Measure the kwh/day with normal use over one or more days. Compare that with the kwh/day energy used when you are out of town and the door remains closed.

OmCheeto
Gold Member
@OmCheeto , if the effect is slight, you'll need an accurate measurement, with cycles averaged out. Try this.

Measure the kwh/day with normal use over one or more days. Compare that with the kwh/day energy used when you are out of town and the door remains closed.
"out of town"?
That doesn't happen very often for me.
But your's is a very good idea.

Though, it may extend this experiment into the "months" range.
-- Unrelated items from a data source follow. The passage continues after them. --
Reaction sequence 3:
1. CO2 + D-Ribulose 1,5-bisphosphate <=> 3-Phospho-D-glycerate. Reaction R00024. No gene of this genome is placed on this step.
2. 3-Phospho-D-glycerate <=> 3-Phospho-D-glyceroyl phosphate. ATP + 3-Phospho-D-glycerate <=> ADP + 3-Phospho-D-glyceroyl phosphate (R01512, EC 2.7.2.3). Catalysed by phosphoglycerate kinase: VC03_05790.
3. 3-Phospho-D-glyceroyl phosphate <=> D-Glyceraldehyde 3-phosphate. D-Glyceraldehyde 3-phosphate + Orthophosphate + NAD+ <=> 3-Phospho-D-glyceroyl phosphate + NADH + H+ (R01061, EC 1.2.1.12). Catalysed by glyceraldehyde 3-phosphate dehydrogenase (phosphorylating): VC03_05795.
4. D-Glyceraldehyde 3-phosphate <=> Glycerone phosphate (R01015, EC 5.3.1.1). Catalysed by triosephosphate isomerase (TIM): tpiA (VC03_02575).
5. D-Glyceraldehyde 3-phosphate + Glycerone phosphate <=> D-Fructose 1,6-bisphosphate. D-Fructose 1,6-bisphosphate <=> Glycerone phosphate + D-Glyceraldehyde 3-phosphate (R01068, EC 4.1.2.13). Catalysed by fructose-bisphosphate aldolase, class II: VC03_02290.
6. D-Fructose 1,6-bisphosphate <=> D-Fructose 6-phosphate. D-Fructose 1,6-bisphosphate + H2O <=> D-Fructose 6-phosphate + Orthophosphate (R00762, EC 3.1.3.11). Catalysed by fructose-1,6-bisphosphatase II: VC03_00895.
7. D-Fructose 6-phosphate + D-Glyceraldehyde 3-phosphate <=> D-Erythrose 4-phosphate + D-Xylulose 5-phosphate. Reaction R01067 (VC03_00270, VC03_00275, VC03_03850, VC03_03855), as in step 1 of reaction sequence 1.
8. D-Erythrose 4-phosphate + Glycerone phosphate <=> Sedoheptulose 1,7-bisphosphate. Sedoheptulose 1,7-bisphosphate <=> Glycerone phosphate + D-Erythrose 4-phosphate (R01829, EC 4.1.2.13). Catalysed by fructose-bisphosphate aldolase, class II: VC03_02290.
9. From the product of step 7: D-Erythrose 4-phosphate + D-Fructose 6-phosphate <=> Sedoheptulose 7-phosphate + D-Glyceraldehyde 3-phosphate. Reaction R08575 (VC03_00805), as in step 2 of reaction sequence 1.
10. From the product of step 8: Sedoheptulose 1,7-bisphosphate <=> Sedoheptulose 7-phosphate. Reaction R01845. No gene of this genome is placed on this step.
11. Sedoheptulose 7-phosphate + D-Glyceraldehyde 3-phosphate <=> D-Ribose 5-phosphate + D-Xylulose 5-phosphate. Reaction R01641 (VC03_00270, VC03_00275, VC03_03850, VC03_03855), as in step 3 of reaction sequence 1.
12. D-Ribose 5-phosphate <=> D-Ribulose 5-phosphate. Reaction R01056 (VC03_00985), as in step 5 of reaction sequence 1.
13. From the product of step 11: D-Xylulose 5-phosphate <=> D-Ribulose 5-phosphate. Reaction R01529 (VC03_00820), as in step 4 of reaction sequence 1.
14. D-Ribulose 5-phosphate <=> D-Ribulose 1,5-bisphosphate. Reaction R01523. No gene of this genome is placed on this step.
bin18_SPAdes_re-assembly_contigs.fa_assembly.RAST.mdl (vicru93/Community-scale-metabolic-modelling-in-AD): Porphyrin and chlorophyll metabolism
Organism: an organism or community that the file does not name
18 reactions and 2 genes.
The model file names no subsystems; reactions are grouped by the subsystem or pathway that their identifiers have in BiGG, VMH, KEGG or MetaCyc.

- ATP + H+ + Cob(I)yrinate diamide -> Triphosphate + Adenosyl cobyrinate diamide in the cytosol. ATP:cob(I)yrinic acid-a,c-diamide Cobeta-adenosyltransferase (EC 2.5.1.17), encoded by bin18_SPAdes_re-assembly_contigs.fa_assembly.RAST.CDS.2237_mRNA and bin18_SPAdes_re-assembly_contigs.fa_assembly.RAST.CDS.2237.
- 2 ATP + Reduced-Flavoproteins + 2 Cbi(II) <-> 3 H+ + 2 Triphosphate + 2 Adenosyl cobinamide + Oxidized-Flavoproteins in the cytosol. [c0] (EC 2.5.1.17), encoded by bin18_SPAdes_re-assembly_contigs.fa_assembly.RAST.CDS.2237_mRNA and bin18_SPAdes_re-assembly_contigs.fa_assembly.RAST.CDS.2237.
- ATP + Cbl <-> Calomide + Triphosphate in the cytosol. ATP:cob(I)alamin Co-beta-adenosyltransferase (EC 2.5.1.17), encoded by bin18_SPAdes_re-assembly_contigs.fa_assembly.RAST.CDS.2237_mRNA and bin18_SPAdes_re-assembly_contigs.fa_assembly.RAST.CDS.2237.
- ATP + Adenosyl cobinamide -> Adenosyl cobinamide phosphate + ADP + H+ in the cytosol. Adenosyl cobinamide kinase (EC 2.7.1.156), no gene assigned.
- GTP + Adenosyl cobinamide phosphate -> Adenosylcobinamide-GDP + PPi + H+ in the cytosol. Adenosyl cobinamide phosphate guanyltransferase (EC 2.7.7.62), no gene assigned.
- alpha-Ribazole + Adenosylcobinamide-GDP -> H+ + GMP + Calomide in the cytosol. Adenosylcobalamin 5'-phosphate synthase (EC 2.7.8.26), no gene assigned.
- ATP + H+ + Cobinamide -> Triphosphate + Adenosyl cobinamide in the cytosol. ATP:cobinamide Cobeta-adenosyltransferase (EC 2.5.1.17), encoded by bin18_SPAdes_re-assembly_contigs.fa_assembly.RAST.CDS.2237_mRNA and bin18_SPAdes_re-assembly_contigs.fa_assembly.RAST.CDS.2237.
- 2 5-Aminolevulinate -> 2 H2O + H+ + Porphobilinogen in the cytosol. 5-aminolevulinate hydro-lyase (adding 5-aminolevulinate and cyclizing; porphobilinogen-forming) (EC 4.2.1.24), no gene assigned.
- 4 Porphobilinogen + H2O -> Hydroxymethylbilane + 4 NH3 in the cytosol. porphobilinogen:(4-[2-carboxyethyl]-3-[carboxymethyl]pyrrol-2-yl)methyltransferase (hydrolysing) (EC 4.3.1.8, 2.5.1.61), no gene assigned.
- Hydroxymethylbilane -> UroporphyrinogenIII + H2O in the cytosol. Hydroxymethylbilane hydro-lyase(cyclizing) (EC 4.2.1.75), no gene assigned.
- 2 S-Adenosyl-L-methionine + UroporphyrinogenIII -> 2 S-Adenosyl-homocysteine + H+ + Precorrin 2 in the cytosol. S-Adenosyl-L-methionine:uroporphyrin-III C-methyltransferase (EC 2.1.1.107), no gene assigned.
- Precorrin 2 + NAD -> Sirohydrochlorin + NADH + 2 H+ in the cytosol. S-Adenosyl-L-methionine:uroporphyrin-III C-methyltransferase (EC 1.3.1.76), no gene assigned.
- Sirohydrochlorin + Fe2+ -> 2 H+ + Siroheme in the cytosol. S-Adenosyl-L-methionine:uroporphyrin-III C-methyltransferase (EC 4.99.1.4), no gene assigned.
- 4 H+ + UroporphyrinogenIII -> 4 CO2 + CoproporphyrinogenIII in the cytosol. Uroporphyrinogen-III carboxy-lyase (EC 4.1.1.37), no gene assigned.
- CoproporphyrinogenIII + 2 S-Adenosyl-L-methionine -> 2 CO2 + 2 L-Methionine + ProtoporphyrinogenIX + 2 5'-Deoxyadenosine in the cytosol. coproporphyrinogen-III:S-adenosyl-L-methionine oxidoreductase(decarboxylating) (EC 1.3.98.3, 1.3.99.22), no gene assigned.
- Nicotinate ribonucleotide + Dimethylbenzimidazole -> H+ + Niacin + alpha-Ribazole 5'-phosphate in the cytosol. Nicotinate-nucleotide:dimethylbenzimidazole phospho-D-ribosyltransferase (EC 2.4.2.21), no gene assigned.
- alpha-Ribazole 5'-phosphate + H2O -> alpha-Ribazole + Phosphate in the cytosol. alpha-ribazole 5-phosphate phosphatase (EC 3.1.3.73), no gene assigned.
- Protoporphyrin + Fe2+ -> Heme + 2 H+ in the cytosol. protoheme ferro-lyase (protoporphyrin-forming) (EC 4.99.1.1), no gene assigned.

But, as an oldster, I'm getting somewhat used to long range experiments.

ps. I will pay someone actual currency, if they can determine which continent jtbell's image is from...
on Tuesday, of course.

The idea of glass doors is so-so. As a woman and a mom who raised a lot of children (and cooked a gillion meals) those would be okay, but there are more important things to women of any age; pull out shelves and drawers in both fridge and freezer, or even revolving shelves. Most women face the problem of not being able to find something when they need it, or unloading most of the unit to locate the item. Too, we forget some of the things we've bought until it's too late. Hence, throwing away money. We need better accessibility.

OCR
I would be curious to know how much heat is lost in the first few instants of the door being opened.
Did you mean... " how much heat is increased in the first few instants of the door being opened." [COLOR=#black].[/COLOR]?

DrClaude
Mentor
Did you mean... " how much heat is increased in the first few instants of the door being opened." [COLOR=#black].[/COLOR]?
Yes, I meant how much negative heat is lost

256bits
Gold Member
The idea of glass doors is so-so. As a woman and a mom who raised a lot of children (and cooked a gillion meals) those would be okay, but there are more important things to women of any age; pull out shelves and drawers in both fridge and freezer, or even revolving shelves. Most women face the problem of not being able to find something when they need it, or unloading most of the unit to locate the item. Too, we forget some of the things we've bought until it's too late. Hence, throwing away money. We need better accessibility.
The functional side of ergonomics seems to be a square-ish box with a door for accessibility and standing on the floor seems to be the common design for a refrigerator. What about a counter top model wider than it is high, with several doors along its length? At least that would be good for someone with back problems and bending over issues, or wheelchair people who have trouble reaching to the high spots.. One could run with that for a re-design of kitchen placement of counters and cabinets and storage. all it needs is architectural imagination.

anorlunda
Mentor

my fridge volume is 473 litre (freezer and refrigerator compartment). defrost takes around 190W around 40 mins to 1 hour.
light bulb is around 10W.
average consumption per day is 1.3 - 1.5 kWh.
as for the issue of difference of leaving the door open for 5 secs vs 30 secs, pretty sure more heat will enter the compartment the longer the door is opened. heat transfer is a time function after all.
so, the longer the door is opened, the more electricity will be consumed to restore the temperature in the compartment to "normal"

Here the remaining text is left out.